During this holiday season, two things have happened in Florida so far:
1) The top story on the local news was about two glamorous burglars stealing $500 worth of lawn ornaments. Also, it’s pretty much impossible to point out the differences between the local news in Florida and Inside Edition.
2) The glamorous burglars in question stole the Christmas decorations (including a Mickey Mouse riding a horse, I repeat, a Micky Mouse riding a horse) from their neighbor’s yard and then put that shit on their own front yard just a block away. Those dumb bitches should be thankful that what they lack in simple common sense, they make up for in GLAMOUR!
The moral of the story is, you really can’t trust a ho who keeps a stolen shopping cart in her yard.
Beyonce’s (I’m too lazy to put a fancy accent on that e and bitch is from Houston!) video for “Countdown” is obviously made of equal parts Funny Face, Flashdance, a Gap commercial and a bunch of other things she watched while she heaved the morning sicks into a diamond-encrusted barf bin on her platinum throne bed. But somebody has put together this comparison video that I am presenting to the court as EXHIBIT A! The video is accusing Beyonce of copy and pasting the work of Belgian choreographer Anne Teresa De Keersmaeker and there’s some shots that are almost identical.
This isn’t the first time that Beyonce has been accused of sending Basement Baby to lift some shit in the middle of the night. When she was accused of Xerox copying the performance of an Italian pop star for her Billboard Music Awards performance, she said that she hired the same guy to do it and so it wasn’t stealing.
But the evidence this time is obviously there. Lady Copy + Paste must’ve taught Stealyonce everything she knows. Charge her with felony grand theft, throw a Cell Block of Dereon jumpsuit on her body, plop a wig from the commissary on her head and lock her up! But mostly I’m just saying that because I really want the unborn golden child of music to be a prison baby.

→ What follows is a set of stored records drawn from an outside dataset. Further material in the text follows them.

Reaction sequence 1
1. beta-D-Glucose 6-phosphate <=> D-Glucono-1,5-lactone 6-phosphate. beta-D-Glucose 6-phosphate + NADP+ <=> D-Glucono-1,5-lactone 6-phosphate + NADPH + H+ (R02736, EC 1.1.1.363, 1.1.1.49). Catalysed by glucose-6-phosphate 1-dehydrogenase: Srot_0465. Alternatively: beta-D-Glucose 6-phosphate + NAD+ <=> D-Glucono-1,5-lactone 6-phosphate + NADH + H+ (R10907, EC 1.1.1.363). Catalysed by glucose-6-phosphate 1-dehydrogenase: Srot_0465.
2. D-Glucono-1,5-lactone 6-phosphate <=> 6-Phospho-D-gluconate. D-Glucono-1,5-lactone 6-phosphate + H2O <=> 6-Phospho-D-gluconate (R02035, EC 3.1.1.31). Catalysed by 6-phosphogluconolactonase: Srot_0463.
3. 6-Phospho-D-gluconate <=> D-Ribulose 5-phosphate. 6-Phospho-D-gluconate + NADP+ <=> D-Ribulose 5-phosphate + CO2 + NADPH + H+ (R01528, EC 1.1.1.44). Catalysed by 6-phosphogluconate dehydrogenase: Srot_1784. Alternatively: 6-Phospho-D-gluconate + NAD+ <=> D-Ribulose 5-phosphate + CO2 + NADH + H+ (R10221, EC 1.1.1.343). Catalysed by 6-phosphogluconate dehydrogenase: Srot_1784.
4. D-Ribulose 5-phosphate <=> D-Xylulose 5-phosphate (R01529, EC 5.1.3.1). Catalysed by ribulose-phosphate 3-epimerase: Srot_2654.
5. From the product of step 3: D-Ribulose 5-phosphate <=> D-Ribose 5-phosphate. D-Ribose 5-phosphate <=> D-Ribulose 5-phosphate (R01056, EC 5.3.1.6). Catalysed by ribose 5-phosphate isomerase B: Srot_1899.
6. D-Ribose 5-phosphate + D-Xylulose 5-phosphate <=> Sedoheptulose 7-phosphate + D-Glyceraldehyde 3-phosphate. Sedoheptulose 7-phosphate + D-Glyceraldehyde 3-phosphate <=> D-Ribose 5-phosphate + D-Xylulose 5-phosphate (R01641, EC 2.2.1.1). Catalysed by transketolase: Srot_0467.
7. Sedoheptulose 7-phosphate + D-Glyceraldehyde 3-phosphate <=> D-Erythrose 4-phosphate + D-Fructose 6-phosphate (R08575, EC 2.2.1.2). Catalysed by transaldolase: Srot_0466.
8. D-Erythrose 4-phosphate + D-Xylulose 5-phosphate <=> D-Fructose 6-phosphate + D-Glyceraldehyde 3-phosphate. D-Fructose 6-phosphate + D-Glyceraldehyde 3-phosphate <=> D-Erythrose 4-phosphate + D-Xylulose 5-phosphate (R01067, EC 2.2.1.1). Catalysed by transketolase: Srot_0467.
9. D-Fructose 6-phosphate <=> alpha-D-Glucose 6-phosphate. alpha-D-Glucose 6-phosphate <=> D-Fructose 6-phosphate (R13199, EC 5.3.1.9). Catalysed by glucose-6-phosphate isomerase: Srot_2635.
10. alpha-D-Glucose 6-phosphate <=> beta-D-Glucose 6-phosphate (R02739, EC 5.3.1.9). Catalysed by glucose-6-phosphate isomerase: Srot_2635.

Reaction sequence 2
1. Oxaloacetate + Propanoyl-CoA <=> 2-Methylcitrate. 2-Methylcitrate + CoA <=> Propanoyl-CoA + Oxaloacetate + H2O (R00931, EC 2.3.3.5). Catalysed by 2-methylcitrate synthase: Srot_2884.
2. 2-Methylcitrate <=> 2-Methyl-trans-aconitate. Reaction R11263. No gene of this genome is placed on this step.
3. 2-Methyl-trans-aconitate <=> (Z)-But-2-ene-1,2,3-tricarboxylate. Reaction R11264. No gene of this genome is placed on this step.
  Alternative to steps 2-3: 2-Methylcitrate <=> (Z)-But-2-ene-1,2,3-tricarboxylate. 2-Methylcitrate <=> (Z)-But-2-ene-1,2,3-tricarboxylate + H2O (R04424, EC 4.2.1.79). Catalysed by 2-methylcitrate dehydratase: Srot_2424, Srot_2885.
4. (Z)-But-2-ene-1,2,3-tricarboxylate <=> (2S,3R)-3-Hydroxybutane-1,2,3-tricarboxylate. (2S,3R)-3-Hydroxybutane-1,2,3-tricarboxylate <=> (Z)-But-2-ene-1,2,3-tricarboxylate + H2O (R04425, EC 4.2.1.99). Catalysed by aconitate hydratase A / 2-methylisocitrate dehydratase: Srot_1473.
5. (2S,3R)-3-Hydroxybutane-1,2,3-tricarboxylate <=> Succinate. (2S,3R)-3-Hydroxybutane-1,2,3-tricarboxylate <=> Pyruvate + Succinate (R00409, EC 4.1.3.30). Catalysed by isocitrate/methylisocitrate lyase: Srot_1911.
6. Succinate <=> Fumarate. Quinone + Succinate <=> Hydroquinone + Fumarate (R02164, EC 1.3.5.1). Catalysed by succinate dehydrogenase flavoprotein subunit: Srot_2156; succinate dehydrogenase iron-sulfur subunit: Srot_2157; succinate dehydrogenase cytochrome b subunit: Srot_2154; succinate dehydrogenase membrane anchor subunit: Srot_2155.
7. Fumarate <=> (S)-Malate. (S)-Malate <=> Fumarate + H2O (R01082, EC 4.2.1.2). Catalysed by fumarate hydratase, class II: Srot_2589.
8. (S)-Malate <=> Oxaloacetate. (S)-Malate + NAD+ <=> Oxaloacetate + NADH + H+ (R00342, EC 1.1.1.37). Catalysed by malate dehydrogenase: Srot_0534. Alternatively: (S)-Malate + Quinone <=> Oxaloacetate + Hydroquinone (R00361, EC 1.1.5.4). Catalysed by malate dehydrogenase (quinone): Srot_1864.

Reaction sequence 3
1. Sulfate <=> Adenylyl sulfate. ATP + Sulfate <=> Diphosphate + Adenylyl sulfate (R00529, EC 2.7.7.4). Catalysed by bifunctional enzyme CysN/CysC: Srot_2684; sulfate adenylyltransferase subunit 2: Srot_2685.
2. Adenylyl sulfate <=> 3'-Phosphoadenylyl sulfate. ATP + Adenylyl sulfate <=> ADP + 3'-Phosphoadenylyl sulfate (R00509, EC 2.7.1.25). Catalysed by bifunctional enzyme CysN/CysC: Srot_2684.
3. 3'-Phosphoadenylyl sulfate <=> Sulfite. Thioredoxin + 3'-Phosphoadenylyl sulfate <=> Thioredoxin disulfide + Sulfite + Adenosine 3',5'-bisphosphate (R02021, EC 1.8.4.8). Catalysed by phosphoadenosine phosphosulfate reductase: Srot_1377.
4. Sulfite <=> Hydrogen sulfide. Hydrogen sulfide + 3 NADP+ + 3 H2O <=> Sulfite + 3 NADPH + 3 H+ (R00858, EC 1.8.1.2). Catalysed by sulfite reductase (NADPH) flavoprotein alpha-component: Srot_2009, Srot_2680. Alternatively: Hydrogen sulfide + 6 Oxidized ferredoxin + 3 H2O <=> Sulfite + 6 Reduced ferredoxin + 6 H+ (R00859, EC 1.8.7.1). Catalysed by sulfite reductase (ferredoxin): Srot_1378.

Reaction sequence 4
1. CO2 + D-Ribulose 1,5-bisphosphate <=> 3-Phospho-D-glycerate. Reaction R00024. No gene of this genome is placed on this step.
2. 3-Phospho-D-glycerate <=> 3-Phospho-D-glyceroyl phosphate. ATP + 3-Phospho-D-glycerate <=> ADP + 3-Phospho-D-glyceroyl phosphate (R01512, EC 2.7.2.3). Catalysed by phosphoglycerate kinase: Srot_0617.
3. 3-Phospho-D-glyceroyl phosphate <=> D-Glyceraldehyde 3-phosphate. D-Glyceraldehyde 3-phosphate + Orthophosphate + NAD+ <=> 3-Phospho-D-glyceroyl phosphate + NADH + H+ (R01061, EC 1.2.1.12). Catalysed by glyceraldehyde 3-phosphate dehydrogenase (phosphorylating): Srot_0616.
4. D-Glyceraldehyde 3-phosphate <=> Glycerone phosphate (R01015, EC 5.3.1.1). Catalysed by triosephosphate isomerase (TIM): Srot_0618.
5. D-Glyceraldehyde 3-phosphate + Glycerone phosphate <=> D-Fructose 1,6-bisphosphate. D-Fructose 1,6-bisphosphate <=> Glycerone phosphate + D-Glyceraldehyde 3-phosphate (R01068, EC 4.1.2.13). Catalysed by fructose-bisphosphate aldolase, class II: Srot_1615.
6. D-Fructose 1,6-bisphosphate <=> D-Fructose 6-phosphate. D-Fructose 1,6-bisphosphate + H2O <=> D-Fructose 6-phosphate + Orthophosphate (R00762, EC 3.1.3.11). Catalysed by fructose-1,6-bisphosphatase II: Srot_1082.
7. D-Fructose 6-phosphate + D-Glyceraldehyde 3-phosphate <=> D-Erythrose 4-phosphate + D-Xylulose 5-phosphate. Reaction R01067 (Srot_0467), as in step 8 of reaction sequence 1.
8. D-Erythrose 4-phosphate + Glycerone phosphate <=> Sedoheptulose 1,7-bisphosphate. Sedoheptulose 1,7-bisphosphate <=> Glycerone phosphate + D-Erythrose 4-phosphate (R01829, EC 4.1.2.13). Catalysed by fructose-bisphosphate aldolase, class II: Srot_1615.
9. From the product of step 7: D-Erythrose 4-phosphate + D-Fructose 6-phosphate <=> Sedoheptulose 7-phosphate + D-Glyceraldehyde 3-phosphate. Reaction R08575 (Srot_0466), as in step 7 of reaction sequence 1.
10. From the product of step 8: Sedoheptulose 1,7-bisphosphate <=> Sedoheptulose 7-phosphate. Reaction R01845. No gene of this genome is placed on this step.
11. Sedoheptulose 7-phosphate + D-Glyceraldehyde 3-phosphate <=> D-Ribose 5-phosphate + D-Xylulose 5-phosphate. Reaction R01641 (Srot_0467), as in step 6 of reaction sequence 1.
12. D-Ribose 5-phosphate <=> D-Ribulose 5-phosphate. Reaction R01056 (Srot_1899), as in step 5 of reaction sequence 1.
13. From the product of step 11: D-Xylulose 5-phosphate <=> D-Ribulose 5-phosphate. Reaction R01529 (Srot_2654), as in step 4 of reaction sequence 1.
14. D-Ribulose 5-phosphate <=> D-Ribulose 1,5-bisphosphate. Reaction R01523. No gene of this genome is placed on this step.

Reaction sequence 5
1. Acetyl-CoA <=> Pyruvate. Reaction R01196 or R10866. No gene of this genome is placed on this step.
2. Pyruvate <=> Phosphoenolpyruvate. Reaction R00199 or R00206. No gene of this genome is placed on this step.
3. Phosphoenolpyruvate <=> Oxaloacetate. Orthophosphate + Oxaloacetate <=> H2O + Phosphoenolpyruvate + CO2 (R00345, EC 4.1.1.31). Catalysed by phosphoenolpyruvate carboxylase: Srot_0621.
  Alternative to steps 2-3: Pyruvate <=> Oxaloacetate. ATP + Pyruvate + HCO3- <=> ADP + Orthophosphate + Oxaloacetate (R00344, EC 6.4.1.1). Catalysed by pyruvate carboxylase: Srot_1302.
4. Oxaloacetate <=> (S)-Malate. Reaction R00342 (Srot_0534), as in step 8 of reaction sequence 2.
5. (S)-Malate <=> Fumarate. Reaction R01082 (Srot_2589), as in step 7 of reaction sequence 2.
6. Fumarate <=> Succinate. Reaction R02164 (Srot_2156, Srot_2157, Srot_2154, Srot_2155), as in step 6 of reaction sequence 2.
7. Succinate <=> Succinyl-CoA. ATP + Succinate + CoA <=> ADP + Orthophosphate + Succinyl-CoA (R00405, EC 6.2.1.5). Catalysed by succinyl-CoA synthetase alpha subunit: Srot_1498; succinyl-CoA synthetase beta subunit: Srot_1497.
8. Succinyl-CoA <=> 2-Oxoglutarate. Reaction R01197. No gene of this genome is placed on this step.
9. 2-Oxoglutarate <=> Isocitrate. Isocitrate + NADP+ <=> 2-Oxoglutarate + CO2 + NADPH + H+ (R00267, EC 1.1.1.42). Catalysed by isocitrate dehydrogenase: Srot_1311, Srot_1886.
10. Isocitrate <=> cis-Aconitate. Isocitrate <=> cis-Aconitate + H2O (R01900, EC 4.2.1.3). Catalysed by aconitate hydratase A / 2-methylisocitrate dehydratase: Srot_1473.
11. cis-Aconitate <=> Citrate. Citrate <=> cis-Aconitate + H2O (R01325, EC 4.2.1.3). Catalysed by aconitate hydratase A / 2-methylisocitrate dehydratase: Srot_1473.
12. Citrate <=> (3S)-Citryl-CoA. Reaction R01322. No gene of this genome is placed on this step.
13. (3S)-Citryl-CoA <=> Oxaloacetate + Acetyl-CoA. Reaction R00354. No gene of this genome is placed on this step.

Lady Gaga took a break from sucking the queef bubbles out of Madge’s vadge and claiming it as her own, and instead Xerox copied some shtick from Bette Midler’s act. Bette Midler has long done the mermaid in a wheelchair thing, and at a concert in Australia the other night Caca rolled onto the stage in a mermaid body bag. Caca’s entourage got egged by a bunch of people who weren’t happy about her glamorizing disabilities. (Sidenote: Bette Midler would never get egged, because it’s obvious that she’s sympathizing with disabled merpeople through her art.)

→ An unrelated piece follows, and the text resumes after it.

  CoA <=> Acyl-carrier protein. CoA + Apo-[acyl-carrier protein] <=> Adenosine 3',5'-bisphosphate + Acyl-carrier protein (R01625, EC 2.7.8.-). Catalysed by 4'-phosphopantetheinyl transferase: KR49_07050.
  2,5-Dichloro-4-oxohex-2-enedioate <=> 2,5-Dichloro-carboxymethylenebut-2-en-4-olide. 2,5-Dichloro-carboxymethylenebut-2-en-4-olide + H2O <=> 2,5-Dichloro-4-oxohex-2-enedioate (R06835, EC 3.1.1.45). Catalysed by carboxymethylenebutenolidase: KR49_08380, KR49_09440.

Caca also got egged again on Twitter by Bette Midler herself who was not happy about the blatant thievery. Don’t screw with Delores Delago! I’ll let Bette take it from here:
Of course, a few Little Monsters displayed the love and acceptance their Mama Monster preaches by calling Bette a “disrespectful cunt” who needs to “STFU.” HA. I love it.
Bette is probably joking, but I still say she should throw a net over that salty rotten kipper Caca and launch her jacking ass onto one of the Deadliest Catch boats. Until Ariel becomes a paraplegic, there can only be one mermaid in a wheelchair!